_RECORDS_
De Novo Triacylglycerol Biosynthesis TG(i-22:0/19:0/i-18:0) (SMP0148898)

Organism: Mus musculus
Category: Metabolite Pathway / Metabolic

Reactions among these elements
1. Dihydroxyacetone phosphate + NADH => Glycerol 3-phosphate + NAD; catalyst: Glycerol-3-phosphate dehydrogenase [NAD(+)], cytoplasmic (Gpd1)
2. Isodocosanoyl-CoA + Glycerol 3-phosphate => Coenzyme A + LysoPA(i-22:0/0:0); catalyst: Glycerol-3-phosphate acyltransferase (Gpam)
3. LysoPA(i-22:0/0:0) + Nonadecanoyl-CoA => Coenzyme A + PA(i-22:0/19:0); catalyst: 1-Acyl-sn-glycerol-3-phosphate acyltransferase
4. PA(i-22:0/19:0) + Water => DG(i-22:0/19:0/0:0) + Phosphate; catalyst: Phosphatidate phosphatase
5. DG(i-22:0/19:0/0:0) + Isooctadecanoyl-CoA => TG(i-22:0/19:0/i-18:0) + Coenzyme A; catalyst: Diacylglycerol O-acyltransferase

Proteins
Glycerol-3-phosphate dehydrogenase [NAD(+)], cytoplasmic (Gpd1, P13707)

Metabolites
Coenzyme A; DG(i-22:0/19:0/0:0); Dihydroxyacetone phosphate; Glycerol 3-phosphate; Hydrogen Ion; Isodocosanoyl-CoA; Isooctadecanoyl-CoA; LysoPA(i-22:0/0:0); NAD; NADH; Nonadecanoyl-CoA; PA(i-22:0/19:0); Phosphate; TG(i-22:0/19:0/i-18:0); Water

Summary
A triglyceride (TG, triacylglycerol, TAG, or triacylglyceride) is an ester derived from glycerol and three fatty acids. Triglycerides are the main constituents of body fat in humans and other animals, as well as vegetable fat. They are also present in the blood to enable the bidirectional transference of adipose fat and blood glucose from the liver, and are a major component of human skin oils. (Wikipedia) De novo biosynthesis of triglycerides is also known as the phosphatidic acid pathway, and it is mainly associated with the liver and adipose tissue. All membrane-localized enzymes are coloured dark green in the image. First, dihydroxyacetone phosphate (or glycerone phosphate) from glycolysis is used by the cytosolic enzyme glycerol-3-phosphate dehydrogenase [NAD(+)] to synthesize sn-glycerol 3-phosphate. Second, the mitochondrial outer membrane enzyme glycerol-3-phosphate acyltransferase esterifies an acyl-group to the sn-1 position of sn-glycerol 3-phosphate to form 1-acyl-sn-glycerol 3-phosphate (lysophosphatidic acid or LPA). The next three steps are localized to the endoplasmic reticulum membrane. The enzyme 1-acyl-sn-glycerol-3-phosphate acyltransferase converts LPA into phosphatidic acid (1,2-diacyl-sn-glycerol 3-phosphate) by esterifying an acyl-group to the sn-2 position of the glycerol backbone. Next, magnesium-dependent phosphatidate phosphatase catalyzes the conversion of phosphatidic acid into diacylglycerol. Last, the enzyme diacylglycerol O-acyltransferase synthesizes triacylglycerol from diacylglycerol and a fatty acyl-CoA.

References
PMID 3027100, PMID 3755721, PMID 3015943, PMID 1721057, PMID 16682971, PMID 16141072, PMID 9299423, PMID 14656967, PMID 15367102, PMID 11792863, PMID 11138012, PMID 9789033
Xanthosine transport via proton symport (periplasm) | H+ [periplasm] + Xanthosine [periplasm] -> H+ [cytosol] + Xanthosine [cytosol] | several | - | k141_70_101 | -
L-xylulose transport in via proton symport (periplasm) | H+ [periplasm] + L-Xylulose [periplasm] -> H+ [cytosol] + L-Xylulose [cytosol] | several | - | k141_232_42 and k141_232_43 and k141_232_44 | -
D-xylose transport via ABC system (periplasm) | ATP [cytosol] + H2O [cytosol] + D-Xylose [periplasm] -> ADP [cytosol] + H+ [cytosol] + Phosphate [cytosol] + D-Xylose [cytosol] | several | - | k141_232_31 and k141_232_32 and k141_232_33 | -
D-xylose transport in via proton symport (periplasm) | H+ [periplasm] + D-Xylose [periplasm] -> H+ [cytosol] + D-Xylose [cytosol] | several | - | k141_189_26 or k141_232_132 or k141_71_17 | -
4-hydroxybenzoate transport out via antiporter | 4-Hydroxybenzoate [cytosol] + H+ [periplasm] -> 4-Hydroxybenzoate [periplasm] + H+ [cytosol] | several | - | k141_239_41 and k141_239_42 | -
UHBZ1t LPAREN pp RPAREN | 4-Hydroxybenzoate [periplasm] + H+ [periplasm] -> 4-Hydroxybenzoate [cytosol] + H+ [cytosol] | several | - | k141_132_51 | -
Autoinducer-2 ABC transporter | ATP [cytosol] + H2O [cytosol] + (2R,4S)-2-methyl-2,3,3,4-tetrahydroxytetrahydrofuran [periplasm] -> ADP [cytosol] + H+ [cytosol] + (2R,4S)-2-methyl-2,3,3,4-tetrahydroxytetrahydrofuran [cytosol] + Phosphate [cytosol] | several | - | k141_190_41 and k141_190_42 and k141_190_43 and k141_190_44 | -
Quorum signal AI-2 exporter | (2R,4S)-2-methyl-2,3,3,4-tetrahydroxytetrahydrofuran [cytosol] -> (2R,4S)-2-methyl-2,3,3,4-tetrahydroxytetrahydrofuran [periplasm] | several | - | k141_177_19 | -
L-alanine transport via ABC system (periplasm) | L-Alanine [periplasm] + ATP [cytosol] + H2O [cytosol] -> ADP [cytosol] + L-Alanine [cytosol] + H+ [cytosol] + Phosphate [cytosol] | several | - | (k141_132_23 and k141_144_116 and k141_144_117 and k141_144_118) or (k141_144_116 and k141_144_117 and k141_144_118 and k141_144_119 and k141_144_120) or (k141_144_116 and k141_144_117 and k141_144_118 and k141_144_119 and k141_144_122) | -
L-alanine export via facilited diffusion | L-Alanine [cytosol] -> L-Alanine [periplasm] | several | - | k141_57_16 | -
L-alanine transport in via proton symport (periplasm) | L-Alanine [periplasm] + H+ [periplasm] -> L-Alanine [cytosol] + H+ [cytosol] | several | - | k141_125_32 or k141_49_12 or k141_54_78 | -
L-alanine transport in via sodium symport (periplasm) | L-Alanine [periplasm] + Sodium [periplasm] -> L-Alanine [cytosol] + Sodium [cytosol] | several | - | k141_149_121 | -
L-arabinose transport via ABC system (periplasm) | L-Arabinose [periplasm] + ATP [cytosol] + H2O [cytosol] -> ADP [cytosol] + L-Arabinose [cytosol] + H+ [cytosol] + Phosphate [cytosol] | several | 3.6.3.17 | k141_210_280 and k141_210_281 and k141_210_282 | -
L-arabinose transport via proton antiport (periplasm) | L-Arabinose [cytosol] + H+ [periplasm] -> L-Arabinose [periplasm] + H+ [cytosol] | several | - | k141_163_4 | -
L-arabinose transport via proton symport (periplasm) | L-Arabinose [periplasm] + H+ [periplasm] -> L-Arabinose [cytosol] + H+ [cytosol] | several | - | k141_189_26 | -
Lysine/Cadaverine antiporter (periplasm) | 1,5-Diaminopentane [cytosol] + H+ [periplasm] + L-Lysine [periplasm] -> 1,5-Diaminopentane [periplasm] + H+ [cytosol] + L-Lysine [cytosol] | several | - | k141_49_14 | -
L-lysine transport out via proton antiport (cytoplasm to periplasm) | H+ [periplasm] + L-Lysine [cytosol] -> H+ [cytosol] + L-Lysine [periplasm] | several | - | k141_269_107 or k141_71_41 | -
L-lysine transport via ABC system (periplasm) | ATP [cytosol] + H2O [cytosol] + L-Lysine [periplasm] -> ADP [cytosol] + H+ [cytosol] + L-Lysine [cytosol] + Phosphate [cytosol] | several | 3.6.3.21 | (k141_210_296 and k141_239_2) or (k141_42_61 and k141_42_62 and k141_42_63) or (k141_239_2 and k141_269_92 and k141_42_63 and k141_42_65) or (k141_269_91 and k141_42_61 and k141_42_62 and k141_42_63) or (k141_42_61 and k141_42_62 and k141_42_63 and k141_42_65) | -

_WHAT YOU WILL DO_
Copy out every line in the records where the word "Isooctadecanoyl" is found.

_SOLUTION FOR THIS TASK_
5. DG(i-22:0/19:0/0:0) + Isooctadecanoyl-CoA => TG(i-22:0/19:0/i-18:0) + Coenzyme A; catalyst: Diacylglycerol O-acyltransferase
Coenzyme A; DG(i-22:0/19:0/0:0); Dihydroxyacetone phosphate; Glycerol 3-phosphate; Hydrogen Ion; Isodocosanoyl-CoA; Isooctadecanoyl-CoA; LysoPA(i-22:0/0:0); NAD; NADH; Nonadecanoyl-CoA; PA(i-22:0/19:0); Phosphate; TG(i-22:0/19:0/i-18:0); Water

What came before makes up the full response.